You are sick and in need of treatment and are risking being removed from your children's lives to an arm’s length relationship with them, possibly even being able to see them under supervision only.

* Is this what you really want ?

Your legal team will know if you are lying and if they are ethical will pull you up, but if they do not pull you up they stand to earn a lot of money by allowing you to persist with your lies.
Do not believe otherwise as this type of unethical behavior is more common than you think.
Now you know if you are lying and so do they, so you have to ask yourself if you can trust such a legal team to give you honest advice, as dishonest advice will cost you dearly in many ways, at the end of the day. You may even loose your children because of it and you may even end up broke as well, they don't care about you or your children at all, just the money.

* Do you want this to happen ?

You are risking your children's mental health, your ex partners and certainly your own...and what for ?
If you are a woman you are a disgrace to womanhood, if you are a man you are a disgrace to manhood, and either way you are a disgrace to parenthood and any decent society, sorry but that is the truth, that is the way you will be seen and will remain so until you do something constructive about it.

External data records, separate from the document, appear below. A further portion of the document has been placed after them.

Organism: Homo sapiens
Source: Harmonizome dataset DisGeNET Gene-Phenotype Associations
Set type: phenotype
Association: gene-phenotype associations curated from genetic association studies
Measurement: genetic association by data aggregation from genome-wide association and other genetic association studies

Genes (11):
DPYD, BCL11A, NRXN1, GRIN2A, KCNA2, CNTNAP2, FOXP2, SHANK3, ERF, PTEN, SETBP1

Gene list: Language Delay
Link: https://www.disgenet.org/browser/0/1/0/C0023012
Organism: Homo sapiens
Source: miEAA, miRTarBase mature

microRNAs (39):
hsa-miR-198, hsa-miR-3140-3p, hsa-miR-4722-3p, hsa-miR-548ac, hsa-miR-4499, hsa-miR-6855-3p, hsa-miR-6727-3p, hsa-miR-548z, hsa-miR-193b-3p, hsa-miR-3163, hsa-miR-3929, hsa-miR-22-3p, hsa-miR-6849-3p, hsa-miR-3190-5p, hsa-miR-6720-5p, hsa-miR-5702, hsa-miR-6747-3p, hsa-miR-615-3p, hsa-miR-4494, hsa-miR-4279, hsa-miR-142-3p, hsa-miR-4740-3p, hsa-miR-625-3p, hsa-miR-548d-3p, hsa-miR-3200-3p,
hsa-miR-888-3p, hsa-miR-499b-5p, hsa-miR-548bb-3p, hsa-miR-1976, hsa-miR-759, hsa-miR-4478, hsa-miR-6719-3p, hsa-miR-548h-3p, hsa-miR-6512-3p, hsa-miR-3613-3p, hsa-miR-1295b-3p, hsa-miR-122b-5p, hsa-miR-4513, hsa-miR-6778-3p

microRNA set: GINS2
Organism: Mus musculus
Source: RegNetwork

Targets (42):
Irak1, Psen2, Poglut1, Dlk1, Pofut1, Numbl, Dll4, Dvl3, Hey1, Mfng, Dtx3l, Lfng, Rfng, Aph1a, Numb, Adam17, Dtx1, Aph1c, Dtx3, Dll3, Ncstn, Aph1b, Snw1, Psen1, Psenen,
Rbpjl, Jag1, Dtx2, Dvl2, Rbpj, Dll1, Dtx4, Maml1, Prop1, Notch3, Jag2, Maml3, Dvl1, Hes5, Notch1, Notch4, Adam10

Regulator: Notch2 (notch 2)
Dorsal_fin
Homo sapiens, Enrichr library Jensen TISSUES

Set type: genes or proteins expressed in a tissue or cell type
Resource: http://tissues.jensenlab.org/

Genes (9):
- P2RX4 (purinergic receptor P2X 4)
- CDC42EP3 (CDC42 effector protein 3)
- SP5 (Sp5 transcription factor)
- RPL9 (ribosomal protein L9)
- RPS20 (ribosomal protein S20)
- ZFAND6 (zinc finger AN1-type containing 6)
- MT-CO1 (mitochondrially encoded cytochrome c oxidase I)
- MT-CYB (mitochondrially encoded cytochrome b)
- TMC4 (transmembrane channel like 4)
feeding behavior
Macaca mulatta, Gene Ontology annotations

Behavior associated with the intake of food.

Identifier: GO:0007631
Synonyms: behavioral response to food; behavioural response to food; feeding behaviour
Parent terms: is a behavior
Child terms with annotated genes: adult feeding behavior (5); eating behavior (6); drinking behavior (3)
Aspect: biological process
Evidence codes: IBA biological aspect of ancestor; IEA electronic annotation

Genes annotated directly (1):
- NPW (neuropeptide W): involved in, IBA; IEA

Genes annotated directly: involved in, IEA (6):
HCRT, HCRTR1, HCRTR2, HTR2C, PMCH, STRA6

Genes annotated directly: involved in, IBA (5):
NPB NPY PPY PRLH PYY

Further genes annotated to more specific terms (12):
- ACE2 (angiotensin converting enzyme 2)
- AGRP (agouti related neuropeptide)
- BSX (brain specific homeobox)
- CARTPT (CART prepropeptide)
- CNTN2 (contactin 2)
- EN1 (engrailed homeobox 1)
- GDF15 (growth differentiation factor 15)
- GFRAL (GDNF family receptor alpha like)
- GHSR (growth hormone secretagogue receptor)
- GUCA2B (guanylate cyclase activator 2B)
- LEP (leptin)
- TMEM63B (transmembrane protein 63B)
female meiosis II
Caenorhabditis elegans, Gene Ontology annotations

The cell cycle process in which the second meiotic division occurs in the female germline.

Identifier: GO:0007147
Synonyms: female meiosis II nuclear division
Parent terms: is a meiosis II; is a female meiotic nuclear division
Aspect: biological process
Evidence codes: IGI genetic interaction; IMP mutant phenotype

Genes annotated directly (2):
- gskl-1 (Protein kinase domain-containing protein;Putative serine/threonine-protein kinase gskl-1): involved in, IGI with gskl-2 PMID:35635101
- plk-1 (Serine/threonine-protein kinase plk-1): involved in, IMP PMID:10660671
# epidermal cell fate specification

Organism: Drosophila melanogaster
Source: Gene Ontology annotations
Aspect: biological process
Evidence codes: IGI genetic interaction

The process in which a cell becomes capable of differentiating autonomously into an epidermal cell in an environment that is neutral with respect to the developmental pathway; upon specification, the cell fate can be reversed.

Genes annotated directly (2):
- bon (bonus): involved in, IGI with yki PMID:36868234
- yki (yorkie): involved in, IGI with bon PMID:36868234

Identifier: GO:0009957
Parent terms: is a cell fate specification; part of epidermal cell differentiation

* Do you really want to be this person ?

The people around you that you think you have deceived into believing your lies and into supporting you in your actions, will most likely at some point wake up to what you are doing, and will leave you in droves.

* Do you want to loose your family and friends ?

You will at some point, have made a name for yourself with authorities and the public at large for what you are doing and as bad news spreads fast, most decent people will want nothing to do with you. In this age of electronic communications, you can be easily exposed and identified wherever you go. Continue and you will have trouble in relationships yourself, as when your new partner discovers the real you, they too will sooner or later, run.
Do you really think any intending partner worth having wants to live under your roof knowing what you did to your ex and the children, they must surely be very concerned that you may do it to them one day when it suits you to.

* Do you want to be a person that can't be trusted ?

The Courts are becoming more and more aware and less tolerant of people like you every day and should you persist, the time is approaching when they will not tolerate you and remove the children from you to be placed with the other Parent, or worse maybe into an institution. If this is what you want, don't change except why wait, just give them over now, if it is not, stop now before it is too late, and do all to make a mends.

* Do you want to loose your children ?

You have to consider that, if you are reading this site, so too are many others and maybe even your ex, and this site along with many others like it intends to do all they can to help him/her to either help you and the children, or to fight you for their sake.
You have forgotten what you should and now the courts insist on, and that is, the children's welfare must come first.
You are an adult at least in size, the children are defenseless and you are abusing that to your own perverted and wrongly perceived benefit.